## Your objective
Restate word for word the entries below, starting with the line with "- Foxp3 (forkhead" and continuing through the line with "- Itih4 (inter". Include both of those lines and no others.

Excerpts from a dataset

Organism: Mus musculus
Source: Alliance of Genome Resources disease annotations
Evidence codes: IEA electronic annotation

Associated genes (114):
- Klrc1 (killer cell lectin-like receptor subfamily C, member 1): marker via orthology, IEA based on KLRC1 (Hsa)
- Klrk1 (killer cell lectin-like receptor subfamily K, member 1): implicated via orthology, IEA based on KLRK1 (Hsa)
- Cd1d1 (CD1d1 antigen): marker via orthology, IEA based on CD1D (Hsa)
- Il2rb (interleukin 2 receptor, beta chain): marker via orthology, IEA based on IL2RB (Hsa)
- Ifna14 (interferon alpha 14): implicated via orthology, IEA based on IFNA2 (Hsa)
- Mir146 (microRNA 146): marker via orthology, IEA based on MIR146A (Hsa)
- Cd68 (CD68 antigen): marker via orthology, IEA based on CD68 (Hsa)
- Plau (plasminogen activator, urokinase): marker via orthology, IEA based on PLAU (Hsa)
- Mbl2 (mannose-binding lectin (protein C) 2): implicated via orthology, IEA based on MBL2 (Hsa)
- Tlr3 (toll-like receptor 3): implicated via orthology, IEA based on TLR3 (Hsa)
- Tnfsf13b (tumor necrosis factor (ligand) superfamily, member 13b): marker via orthology, IEA based on TNFSF13B (Hsa)
- Il1rl1 (interleukin 1 receptor-like 1): marker via orthology, IEA based on IL1RL1 (Hsa)
- Ugt1a1 (UDP glucuronosyltransferase 1 family, polypeptide A1): implicated via orthology, IEA based on UGT1A1 (Hsa)
- Tlr4 (toll-like receptor 4): marker via orthology, IEA based on TLR4 (Hsa)
- Eftud2 (elongation factor Tu GTP binding domain containing 2): implicated via orthology, IEA based on EFTUD2 (Hsa)
- Lepr (leptin receptor): marker via orthology, IEA based on LEPR (Hsa)
- Il12a (interleukin 12a): marker via orthology, IEA based on IL12A (Hsa)
- Ifnl2 (interferon lambda 2): marker via orthology, IEA based on IFNL1 (Hsa)
- Ccl2 (C-C motif chemokine ligand 2): marker via orthology, IEA based on CCL2 (Hsa)
- Ifnl3 (interferon lambda 3): marker via orthology, IEA based on IFNL1 (Hsa)
- Kir3dl2 (killer cell immunoglobulin-like receptor, three domains, long cytoplasmic tail, 2): implicated via orthology, IEA based on KIR3DS1 (Hsa)
- Vdr (vitamin D (1,25-dihydroxyvitamin D3) receptor): implicated via orthology, IEA based on VDR (Hsa)
- Ifna6 (interferon alpha 6): implicated via orthology, IEA based on IFNA2 (Hsa)
- Ccl5 (C-C motif chemokine ligand 5): implicated via orthology, IEA based on CCL5 (Hsa) | marker via orthology, IEA based on CCL5 (Hsa)
- Nfkbia (nuclear factor of kappa light polypeptide gene enhancer in B cells inhibitor, alpha): implicated via orthology, IEA based on NFKBIA (Hsa)
- Tert (telomerase reverse transcriptase): implicated via orthology, IEA based on TERT (Hsa)
- Ifnar2 (interferon (alpha and beta) receptor 2): implicated via orthology, IEA based on IFNAR2 (Hsa)
- Cd274 (CD274 antigen): marker via orthology, IEA based on CD274 (Hsa)
- Fasl (Fas ligand): marker via orthology, IEA based on FASLG (Hsa)
- Il33 (interleukin 33): marker via orthology, IEA based on IL33 (Hsa)
- Krt18 (keratin 18): marker via orthology, IEA based on KRT18 (Hsa)
- Mpl (Mpl proto-oncogene, thrombopoietin receptor): marker via orthology, IEA based on MPL (Hsa)
- Ctnnb1 (catenin beta 1): marker via orthology, IEA based on CTNNB1 (Hsa)
- Ifna7 (interferon alpha 7): implicated via orthology, IEA based on IFNA2 (Hsa)
- H2-Ab1 (histocompatibility 2, class II antigen A, beta 1): implicated via orthology, IEA based on HLA-DQB1 (Hsa)
- Ifna4 (interferon alpha 4): implicated via orthology, IEA based on IFNA2 (Hsa)
- Cyp27b1 (cytochrome P450, family 27, subfamily b, polypeptide 1): implicated via orthology, IEA based on CYP27B1 (Hsa)
- Ifna2 (interferon alpha 2): implicated via orthology, IEA based on IFNA2 (Hsa)
- H2-Eb1 (histocompatibility 2, class II antigen E beta): implicated via orthology, IEA based on HLA-DRB1 (Hsa)
- Ifna12 (interferon alpha 12): implicated via orthology, IEA based on IFNA2 (Hsa)
- Plaur (plasminogen activator, urokinase receptor): marker via orthology, IEA based on PLAUR (Hsa)
- Tap1 (transporter 1, ATP-binding cassette, sub-family B (MDR/TAP)): marker via orthology, IEA based on TAP1 (Hsa)
- Samhd1 (SAM domain and HD domain, 1): implicated via orthology, IEA based on SAMHD1 (Hsa)
- Foxp3 (forkhead box P3): marker via orthology, IEA based on FOXP3 (Hsa)
- Il27 (interleukin 27): marker via orthology, IEA based on IL27 (Hsa)
- Prdm1 (PR domain containing 1, with ZNF domain): marker via orthology, IEA based on PRDM1 (Hsa)
- Ccl12 (C-C motif chemokine ligand 12): marker via orthology, IEA based on CCL2 (Hsa)
- Ifng (interferon gamma): marker via orthology, IEA based on IFNG (Hsa)
- Ctla4 (cytotoxic T-lymphocyte-associated protein 4): implicated via orthology, IEA based on CTLA4 (Hsa)
- Ifna5 (interferon alpha 5): implicated via orthology, IEA based on IFNA2 (Hsa)
- Prex2 (phosphatidylinositol-3,4,5-trisphosphate-dependent Rac exchange factor 2): marker via orthology, IEA based on PREX2 (Hsa)
- C2 (complement C2): implicated via orthology, IEA based on C2 (Rno)
- Ifna1 (interferon alpha 1): implicated via orthology, IEA based on IFNA2 (Hsa)
- Cxcl10 (C-X-C motif chemokine ligand 10): implicated via orthology, IEA based on CXCL10 (Hsa) | marker via orthology, IEA based on CXCL10 (Hsa)
- Ccl4 (C-C motif chemokine ligand 4): marker via orthology, IEA based on CCL4 (Hsa)
- Sting1 (stimulator of interferon response cGAMP interactor 1): implicated via orthology, IEA based on STING1 (Hsa)
- Ccr3 (C-C motif chemokine receptor 3): marker via orthology, IEA based on CCR3 (Hsa)
- Il10 (interleukin 10): implicated via orthology, IEA based on IL10 (Hsa)
- Apoa1 (apolipoprotein A-I): marker via orthology, IEA based on APOA1 (Hsa)
- Ppp1r15a (protein phosphatase 1, regulatory subunit 15A): marker via orthology, IEA based on PPP1R15A (Hsa)
- Eif2ak3 (eukaryotic translation initiation factor 2 alpha kinase 3): marker via orthology, IEA based on EIF2AK3 (Hsa)
- Itih4 (inter alpha-trypsin inhibitor, heavy chain 4): marker via orthology, IEA based on ITIH4 (Hsa)
- H2-Eb2 (histocompatibility 2, class II antigen E beta2): implicated via orthology, IEA based on HLA-DRB1 (Hsa)
- Il2 (interleukin 2): implicated via orthology, IEA based on IL2 (Hsa) | marker via orthology, IEA based on IL2 (Hsa)
- Tnf (tumor necrosis factor): implicated via orthology, IEA based on TNF (Hsa)
- Il21 (interleukin 21): implicated via orthology, IEA based on IL21 (Hsa) | marker via orthology, IEA based on IL21 (Hsa)
- Zfhx3 (zinc finger homeobox 3): marker via orthology, IEA based on ZFHX3 (Hsa)
- H2-Aa (histocompatibility 2, class II antigen A, alpha): implicated via orthology, IEA based on HLA-DQA1 (Hsa)
- Pdcd1 (programmed cell death 1): implicated via orthology, IEA based on PDCD1 (Hsa)
- Mir122 (microRNA 122): marker via orthology, IEA based on MIR122 (Hsa)
- Apoe (apolipoprotein E): implicated via orthology, IEA based on APOE (Hsa)
- Kir3dl1 (killer cell immunoglobulin-like receptor, three domains, long cytoplasmic tail, 1): implicated via orthology, IEA based on KIR3DS1 (Hsa)
- Mthfr (methylenetetrahydrofolate reductase): implicated via orthology, IEA based on MTHFR (Hsa)
- Gpt (glutamic pyruvic transaminase, soluble): marker via orthology, IEA based on GPT (Hsa)
- Stat4 (signal transducer and activator of transcription 4): implicated via orthology, IEA based on STAT4 (Hsa)
- Ido1 (indoleamine 2,3-dioxygenase 1): marker via orthology, IEA based on IDO1 (Hsa)
- Ifnab (interferon alpha B): implicated via orthology, IEA based on IFNA2 (Hsa)
- Ifna9 (interferon alpha 9): implicated via orthology, IEA based on IFNA2 (Hsa)
- Cemip2 (cell migration inducing hyaluronidase 2): implicated via orthology, IEA based on CEMIP2 (Hsa)
- Il12b (interleukin 12b): implicated via orthology, IEA based on IL12B (Hsa)
- Cd163 (CD163 antigen): marker via orthology, IEA based on CD163 (Hsa)
- Cd1d2 (CD1d2 antigen): marker via orthology, IEA based on CD1D (Hsa)
- Ifna13 (interferon alpha 13): implicated via orthology, IEA based on IFNA2 (Hsa)
- Tlr2 (toll-like receptor 2): marker via orthology, IEA based on TLR2 (Hsa)
- Ccr5 (C-C motif chemokine receptor 5): implicated via orthology, IEA based on CCR5 (Hsa)
- Dock8 (dedicator of cytokinesis 8): implicated via orthology, IEA based on DOCK8 (Hsa)
- Tnfaip3 (tumor necrosis factor, alpha-induced protein 3): implicated via orthology, IEA based on TNFAIP3 (Hsa)
- Adar (adenosine deaminase, RNA-specific): implicated via orthology, IEA based on ADAR (Hsa)
- Eif2ak2 (eukaryotic translation initiation factor 2-alpha kinase 2): implicated via orthology, IEA based on EIF2AK2 (Hsa)
- Il6 (interleukin 6): implicated via orthology, IEA based on IL6 (Hsa)
- Trem1 (triggering receptor expressed on myeloid cells 1): marker via orthology, IEA based on TREM1 (Hsa)
- Ifna11 (interferon alpha 11): implicated via orthology, IEA based on IFNA2 (Hsa)
- Map4k4 (mitogen-activated protein kinase kinase kinase kinase 4): marker via orthology, IEA based on MAP4K4 (Hsa)
- Xrcc1 (X-ray repair complementing 1): implicated via orthology, IEA based on XRCC1 (Hsa)
- Il4 (interleukin 4): implicated via orthology, IEA based on IL4 (Hsa)
- Fas (Fas cell surface death receptor): marker via orthology, IEA based on FAS (Hsa)
- Keap1 (kelch-like ECH-associated protein 1): marker via orthology, IEA based on KEAP1 (Hsa)
- Stat2 (signal transducer and activator of transcription 2): marker via orthology, IEA based on STAT2 (Hsa)
- Ifna16 (interferon alpha 16): implicated via orthology, IEA based on IFNA2 (Hsa)
- Tgfb1 (transforming growth factor, beta 1): implicated via orthology, IEA based on TGFB1 (Hsa)
- Ugt1a6a (UDP glucuronosyltransferase 1 family, polypeptide A6A): implicated via orthology, IEA based on UGT1A6 (Hsa)
- Ccnd2 (cyclin D2): implicated via orthology, IEA based on CCND2 (Hsa) | marker via orthology, IEA based on CCND2 (Hsa)
- Ifna15 (interferon alpha 15): implicated via orthology, IEA based on IFNA2 (Hsa)
- Ncr1 (natural cytotoxicity triggering receptor 1): marker via orthology, IEA based on NCR1 (Hsa)
- Zc3h12a (zinc finger CCCH type containing 12A): implicated via orthology, IEA based on ZC3H12A (Hsa)
- Ugt1a6b (UDP glucuronosyltransferase 1 family, polypeptide A6B): implicated via orthology, IEA based on UGT1A6 (Hsa)
- Ca9 (carbonic anhydrase 9): implicated via orthology, IEA based on CA9 (Hsa)
- Ifngr1 (interferon gamma receptor 1): implicated via orthology, IEA based on IFNGR1 (Hsa)
- Mir155 (microRNA 155): marker via orthology, IEA based on MIR155 (Hsa)
- Il10rb (interleukin 10 receptor, beta): implicated via orthology, IEA based on IL10RB (Hsa)
- Tlr9 (toll-like receptor 9): marker via orthology, IEA based on TLR9 (Hsa) | implicated via orthology, IEA based on TLR9 (Hsa)
- Il18 (interleukin 18): implicated via orthology, IEA based on IL18 (Hsa)
- Jak1 (Janus kinase 1): implicated via orthology, IEA based on JAK1 (Hsa)
- Myd88 (myeloid differentiation primary response gene 88): marker via orthology, IEA based on MYD88 (Hsa)

Disease: hepatitis B
A viral hepatitis that results in inflammation located in liver, has material basis in Hepatitis B virus (Orthohepadnavirus hominoidei), which is transmitted by sexual contact, blood transfusions, or fomites like needles or syringes. The infection has symptom fever, fatigue, loss of appetite, nausea, vomiting, abdominal pain, clay-colored bowel movements, joint pain, and jaundice.
Identifier: DOID:2043
Synonyms: hepatitis B infection; hepatitis B virus infection
Parent terms: is a Hepadnaviridae Infections; is a Human Viral Hepatitis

## Answer to this exercise
- Foxp3 (forkhead box P3): marker via orthology, IEA based on FOXP3 (Hsa)
- Il27 (interleukin 27): marker via orthology, IEA based on IL27 (Hsa)
- Prdm1 (PR domain containing 1, with ZNF domain): marker via orthology, IEA based on PRDM1 (Hsa)
- Ccl12 (C-C motif chemokine ligand 12): marker via orthology, IEA based on CCL2 (Hsa)
- Ifng (interferon gamma): marker via orthology, IEA based on IFNG (Hsa)
- Ctla4 (cytotoxic T-lymphocyte-associated protein 4): implicated via orthology, IEA based on CTLA4 (Hsa)
- Ifna5 (interferon alpha 5): implicated via orthology, IEA based on IFNA2 (Hsa)
- Prex2 (phosphatidylinositol-3,4,5-trisphosphate-dependent Rac exchange factor 2): marker via orthology, IEA based on PREX2 (Hsa)
- C2 (complement C2): implicated via orthology, IEA based on C2 (Rno)
- Ifna1 (interferon alpha 1): implicated via orthology, IEA based on IFNA2 (Hsa)
- Cxcl10 (C-X-C motif chemokine ligand 10): implicated via orthology, IEA based on CXCL10 (Hsa) | marker via orthology, IEA based on CXCL10 (Hsa)
- Ccl4 (C-C motif chemokine ligand 4): marker via orthology, IEA based on CCL4 (Hsa)
- Sting1 (stimulator of interferon response cGAMP interactor 1): implicated via orthology, IEA based on STING1 (Hsa)
- Ccr3 (C-C motif chemokine receptor 3): marker via orthology, IEA based on CCR3 (Hsa)
- Il10 (interleukin 10): implicated via orthology, IEA based on IL10 (Hsa)
- Apoa1 (apolipoprotein A-I): marker via orthology, IEA based on APOA1 (Hsa)
- Ppp1r15a (protein phosphatase 1, regulatory subunit 15A): marker via orthology, IEA based on PPP1R15A (Hsa)
- Eif2ak3 (eukaryotic translation initiation factor 2 alpha kinase 3): marker via orthology, IEA based on EIF2AK3 (Hsa)
- Itih4 (inter alpha-trypsin inhibitor, heavy chain 4): marker via orthology, IEA based on ITIH4 (Hsa)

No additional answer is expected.